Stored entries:

====

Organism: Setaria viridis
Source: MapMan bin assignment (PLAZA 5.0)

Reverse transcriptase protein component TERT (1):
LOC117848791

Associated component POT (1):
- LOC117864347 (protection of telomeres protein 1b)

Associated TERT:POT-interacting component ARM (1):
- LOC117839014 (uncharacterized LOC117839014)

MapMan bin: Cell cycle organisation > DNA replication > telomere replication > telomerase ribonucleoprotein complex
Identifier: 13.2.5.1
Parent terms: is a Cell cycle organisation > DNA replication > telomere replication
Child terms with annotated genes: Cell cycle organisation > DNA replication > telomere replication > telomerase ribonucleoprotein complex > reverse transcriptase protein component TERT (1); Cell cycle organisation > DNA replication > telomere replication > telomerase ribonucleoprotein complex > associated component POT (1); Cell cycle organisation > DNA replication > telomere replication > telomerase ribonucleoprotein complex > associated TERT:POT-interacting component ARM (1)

====

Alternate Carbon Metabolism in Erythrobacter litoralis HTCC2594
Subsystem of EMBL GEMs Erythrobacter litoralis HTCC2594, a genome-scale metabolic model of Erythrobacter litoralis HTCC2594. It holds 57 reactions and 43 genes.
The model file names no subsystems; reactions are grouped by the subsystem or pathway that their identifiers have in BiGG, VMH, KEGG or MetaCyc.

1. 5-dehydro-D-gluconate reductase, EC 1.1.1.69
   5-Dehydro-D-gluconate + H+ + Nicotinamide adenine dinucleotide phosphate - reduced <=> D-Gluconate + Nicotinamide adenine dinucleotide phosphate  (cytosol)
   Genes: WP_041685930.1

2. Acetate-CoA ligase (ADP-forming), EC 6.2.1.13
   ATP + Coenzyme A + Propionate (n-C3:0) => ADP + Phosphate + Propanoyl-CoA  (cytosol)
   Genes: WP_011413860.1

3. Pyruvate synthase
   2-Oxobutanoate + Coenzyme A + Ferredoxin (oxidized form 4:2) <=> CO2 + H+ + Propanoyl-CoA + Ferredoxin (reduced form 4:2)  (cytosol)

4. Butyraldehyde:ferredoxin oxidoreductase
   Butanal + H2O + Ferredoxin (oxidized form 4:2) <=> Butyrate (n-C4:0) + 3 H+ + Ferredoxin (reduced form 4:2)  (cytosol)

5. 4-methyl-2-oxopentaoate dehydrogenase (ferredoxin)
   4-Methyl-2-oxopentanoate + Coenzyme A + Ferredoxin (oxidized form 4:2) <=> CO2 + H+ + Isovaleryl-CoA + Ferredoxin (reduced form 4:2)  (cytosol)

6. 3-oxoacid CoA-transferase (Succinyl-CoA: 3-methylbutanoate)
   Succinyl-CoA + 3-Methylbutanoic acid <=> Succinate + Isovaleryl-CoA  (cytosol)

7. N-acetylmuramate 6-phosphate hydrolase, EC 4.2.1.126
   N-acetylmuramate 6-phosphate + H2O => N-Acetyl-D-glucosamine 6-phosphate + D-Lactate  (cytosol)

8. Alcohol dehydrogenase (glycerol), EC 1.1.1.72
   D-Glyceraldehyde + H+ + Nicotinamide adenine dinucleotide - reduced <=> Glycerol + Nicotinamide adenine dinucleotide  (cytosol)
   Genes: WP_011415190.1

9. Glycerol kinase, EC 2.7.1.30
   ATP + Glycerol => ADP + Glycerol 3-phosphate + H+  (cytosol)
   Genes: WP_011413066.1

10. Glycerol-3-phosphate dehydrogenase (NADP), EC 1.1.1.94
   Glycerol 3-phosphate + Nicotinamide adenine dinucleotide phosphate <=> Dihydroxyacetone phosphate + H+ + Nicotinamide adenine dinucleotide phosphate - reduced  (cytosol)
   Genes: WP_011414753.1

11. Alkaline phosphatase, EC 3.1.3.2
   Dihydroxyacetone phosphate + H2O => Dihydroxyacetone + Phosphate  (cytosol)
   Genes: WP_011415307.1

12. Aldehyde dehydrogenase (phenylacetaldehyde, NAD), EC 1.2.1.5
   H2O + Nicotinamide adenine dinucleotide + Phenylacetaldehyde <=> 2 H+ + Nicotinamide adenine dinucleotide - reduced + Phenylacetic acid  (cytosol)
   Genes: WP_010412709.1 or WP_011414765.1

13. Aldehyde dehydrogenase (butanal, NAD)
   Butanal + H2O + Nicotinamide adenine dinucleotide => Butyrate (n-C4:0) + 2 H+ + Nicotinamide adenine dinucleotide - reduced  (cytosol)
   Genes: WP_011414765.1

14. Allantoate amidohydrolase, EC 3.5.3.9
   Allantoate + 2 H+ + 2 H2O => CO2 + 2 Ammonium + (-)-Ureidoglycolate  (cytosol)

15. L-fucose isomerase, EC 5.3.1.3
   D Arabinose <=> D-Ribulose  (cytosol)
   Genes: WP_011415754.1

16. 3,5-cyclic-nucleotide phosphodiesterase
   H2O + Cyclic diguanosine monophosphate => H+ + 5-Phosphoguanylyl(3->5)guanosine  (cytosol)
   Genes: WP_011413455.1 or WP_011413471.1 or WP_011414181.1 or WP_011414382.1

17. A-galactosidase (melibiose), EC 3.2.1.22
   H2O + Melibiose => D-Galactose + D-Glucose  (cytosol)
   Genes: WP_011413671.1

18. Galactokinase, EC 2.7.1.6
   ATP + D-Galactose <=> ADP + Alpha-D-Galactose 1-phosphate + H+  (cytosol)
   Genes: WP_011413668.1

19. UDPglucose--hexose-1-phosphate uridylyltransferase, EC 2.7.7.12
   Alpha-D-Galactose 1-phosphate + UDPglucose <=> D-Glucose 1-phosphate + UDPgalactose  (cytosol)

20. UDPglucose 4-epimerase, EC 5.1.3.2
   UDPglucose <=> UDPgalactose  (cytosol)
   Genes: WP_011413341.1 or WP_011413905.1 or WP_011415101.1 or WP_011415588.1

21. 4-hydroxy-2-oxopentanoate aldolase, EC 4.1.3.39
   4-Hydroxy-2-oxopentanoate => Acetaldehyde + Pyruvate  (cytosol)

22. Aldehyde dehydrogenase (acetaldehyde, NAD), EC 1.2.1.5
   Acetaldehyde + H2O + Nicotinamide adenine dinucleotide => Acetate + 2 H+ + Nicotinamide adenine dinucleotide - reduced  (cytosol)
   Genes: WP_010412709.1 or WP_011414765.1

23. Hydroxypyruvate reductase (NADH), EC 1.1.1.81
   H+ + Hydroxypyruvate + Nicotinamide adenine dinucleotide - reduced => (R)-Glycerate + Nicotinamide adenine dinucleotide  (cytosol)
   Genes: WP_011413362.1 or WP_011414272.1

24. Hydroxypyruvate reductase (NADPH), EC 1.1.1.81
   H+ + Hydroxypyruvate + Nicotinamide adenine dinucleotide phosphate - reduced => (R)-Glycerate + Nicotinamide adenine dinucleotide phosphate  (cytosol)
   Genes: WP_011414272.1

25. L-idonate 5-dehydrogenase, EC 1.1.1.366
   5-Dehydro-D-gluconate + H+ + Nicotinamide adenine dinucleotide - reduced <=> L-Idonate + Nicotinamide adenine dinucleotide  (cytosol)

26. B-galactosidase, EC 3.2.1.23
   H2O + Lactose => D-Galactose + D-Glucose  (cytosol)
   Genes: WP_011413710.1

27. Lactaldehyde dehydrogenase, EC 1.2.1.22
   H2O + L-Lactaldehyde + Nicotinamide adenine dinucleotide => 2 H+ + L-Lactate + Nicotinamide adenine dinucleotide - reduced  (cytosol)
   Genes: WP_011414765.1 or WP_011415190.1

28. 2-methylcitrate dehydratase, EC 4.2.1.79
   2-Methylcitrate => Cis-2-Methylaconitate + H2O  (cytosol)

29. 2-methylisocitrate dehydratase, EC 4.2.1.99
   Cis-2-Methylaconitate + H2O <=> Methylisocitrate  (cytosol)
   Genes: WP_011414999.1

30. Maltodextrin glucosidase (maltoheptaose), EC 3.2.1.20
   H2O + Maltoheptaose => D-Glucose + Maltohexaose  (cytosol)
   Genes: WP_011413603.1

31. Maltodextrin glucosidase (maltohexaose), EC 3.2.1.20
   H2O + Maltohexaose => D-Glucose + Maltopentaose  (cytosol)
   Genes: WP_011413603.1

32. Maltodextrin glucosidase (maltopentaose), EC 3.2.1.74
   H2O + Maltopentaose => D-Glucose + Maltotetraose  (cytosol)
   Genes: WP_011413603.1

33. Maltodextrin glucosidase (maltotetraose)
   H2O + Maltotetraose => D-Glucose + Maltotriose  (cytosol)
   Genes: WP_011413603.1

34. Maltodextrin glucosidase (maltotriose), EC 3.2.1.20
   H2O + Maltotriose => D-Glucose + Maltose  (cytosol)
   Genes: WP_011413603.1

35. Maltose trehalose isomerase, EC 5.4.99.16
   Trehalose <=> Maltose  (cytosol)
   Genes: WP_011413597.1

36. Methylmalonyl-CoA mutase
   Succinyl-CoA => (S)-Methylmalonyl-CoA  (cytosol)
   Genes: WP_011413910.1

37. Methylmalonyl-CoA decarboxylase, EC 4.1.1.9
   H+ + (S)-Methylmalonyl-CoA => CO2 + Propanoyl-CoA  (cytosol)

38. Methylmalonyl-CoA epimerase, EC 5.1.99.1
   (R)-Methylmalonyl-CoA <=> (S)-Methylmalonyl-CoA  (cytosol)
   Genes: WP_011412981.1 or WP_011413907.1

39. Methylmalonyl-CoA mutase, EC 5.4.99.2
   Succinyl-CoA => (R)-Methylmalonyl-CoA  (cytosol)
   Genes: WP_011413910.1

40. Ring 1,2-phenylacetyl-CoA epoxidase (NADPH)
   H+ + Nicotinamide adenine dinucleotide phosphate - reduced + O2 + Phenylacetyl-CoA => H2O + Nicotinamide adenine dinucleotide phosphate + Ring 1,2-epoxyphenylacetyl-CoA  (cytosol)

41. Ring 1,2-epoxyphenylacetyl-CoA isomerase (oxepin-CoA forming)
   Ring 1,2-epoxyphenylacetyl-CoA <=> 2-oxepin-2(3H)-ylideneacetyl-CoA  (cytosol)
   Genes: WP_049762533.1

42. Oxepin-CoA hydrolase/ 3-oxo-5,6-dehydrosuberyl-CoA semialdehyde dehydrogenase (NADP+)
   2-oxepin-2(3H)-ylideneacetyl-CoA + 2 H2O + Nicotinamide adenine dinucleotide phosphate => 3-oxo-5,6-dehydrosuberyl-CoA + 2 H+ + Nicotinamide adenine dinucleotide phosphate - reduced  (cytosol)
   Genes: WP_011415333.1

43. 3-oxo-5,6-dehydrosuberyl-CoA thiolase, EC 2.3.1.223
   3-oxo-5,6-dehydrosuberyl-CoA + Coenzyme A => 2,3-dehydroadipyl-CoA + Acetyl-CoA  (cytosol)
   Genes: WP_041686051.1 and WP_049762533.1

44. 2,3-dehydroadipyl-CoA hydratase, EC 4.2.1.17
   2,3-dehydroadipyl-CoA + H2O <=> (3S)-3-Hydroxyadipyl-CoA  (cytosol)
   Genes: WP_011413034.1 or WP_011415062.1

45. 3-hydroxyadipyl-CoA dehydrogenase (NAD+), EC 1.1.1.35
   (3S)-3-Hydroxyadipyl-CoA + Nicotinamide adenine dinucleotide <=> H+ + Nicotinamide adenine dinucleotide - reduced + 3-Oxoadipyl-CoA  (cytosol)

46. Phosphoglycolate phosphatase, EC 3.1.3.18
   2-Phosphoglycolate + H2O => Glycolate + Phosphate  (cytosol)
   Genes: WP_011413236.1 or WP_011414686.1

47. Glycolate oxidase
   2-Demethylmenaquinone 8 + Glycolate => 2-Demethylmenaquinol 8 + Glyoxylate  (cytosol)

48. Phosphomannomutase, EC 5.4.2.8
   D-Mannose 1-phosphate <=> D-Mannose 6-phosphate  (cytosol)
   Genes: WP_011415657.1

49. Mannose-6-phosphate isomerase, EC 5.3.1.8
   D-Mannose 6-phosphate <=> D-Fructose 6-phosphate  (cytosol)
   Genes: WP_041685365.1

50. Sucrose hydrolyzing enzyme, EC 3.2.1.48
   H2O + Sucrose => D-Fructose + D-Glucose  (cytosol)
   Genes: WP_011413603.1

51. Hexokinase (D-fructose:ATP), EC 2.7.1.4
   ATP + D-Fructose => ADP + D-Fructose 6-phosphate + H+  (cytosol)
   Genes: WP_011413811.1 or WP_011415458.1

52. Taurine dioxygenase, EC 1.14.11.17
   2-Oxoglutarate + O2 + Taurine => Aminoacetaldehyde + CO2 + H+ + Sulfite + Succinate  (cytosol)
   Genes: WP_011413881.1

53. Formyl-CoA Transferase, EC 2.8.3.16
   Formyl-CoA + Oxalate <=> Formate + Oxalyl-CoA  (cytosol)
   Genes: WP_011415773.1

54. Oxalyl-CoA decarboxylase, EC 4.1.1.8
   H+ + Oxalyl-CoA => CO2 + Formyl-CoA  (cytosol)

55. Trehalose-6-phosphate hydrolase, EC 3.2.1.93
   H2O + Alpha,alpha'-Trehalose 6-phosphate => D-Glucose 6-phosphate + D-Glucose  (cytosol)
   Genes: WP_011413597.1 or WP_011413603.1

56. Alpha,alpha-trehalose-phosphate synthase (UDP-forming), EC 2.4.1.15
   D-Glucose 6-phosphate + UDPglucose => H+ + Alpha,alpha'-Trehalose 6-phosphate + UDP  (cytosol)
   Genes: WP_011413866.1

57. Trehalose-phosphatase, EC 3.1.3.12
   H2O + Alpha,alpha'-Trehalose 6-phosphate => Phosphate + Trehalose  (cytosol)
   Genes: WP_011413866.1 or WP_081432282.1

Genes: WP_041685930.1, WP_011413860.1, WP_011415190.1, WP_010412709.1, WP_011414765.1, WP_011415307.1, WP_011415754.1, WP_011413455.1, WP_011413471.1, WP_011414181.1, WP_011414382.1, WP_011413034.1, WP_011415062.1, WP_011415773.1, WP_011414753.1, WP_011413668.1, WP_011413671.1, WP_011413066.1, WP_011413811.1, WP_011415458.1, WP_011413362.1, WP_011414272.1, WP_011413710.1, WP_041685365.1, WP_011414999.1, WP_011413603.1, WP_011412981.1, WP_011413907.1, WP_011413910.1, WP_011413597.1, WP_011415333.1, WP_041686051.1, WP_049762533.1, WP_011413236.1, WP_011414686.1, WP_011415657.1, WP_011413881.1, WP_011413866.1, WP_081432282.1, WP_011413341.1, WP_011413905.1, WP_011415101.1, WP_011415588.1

====

• _Aim of the task_: For every line in the data above that holds "MapMan", return the line itself.

• _Response box_:
Source: MapMan bin assignment (PLAZA 5.0)
MapMan bin: Cell cycle organisation > DNA replication > telomere replication > telomerase ribonucleoprotein complex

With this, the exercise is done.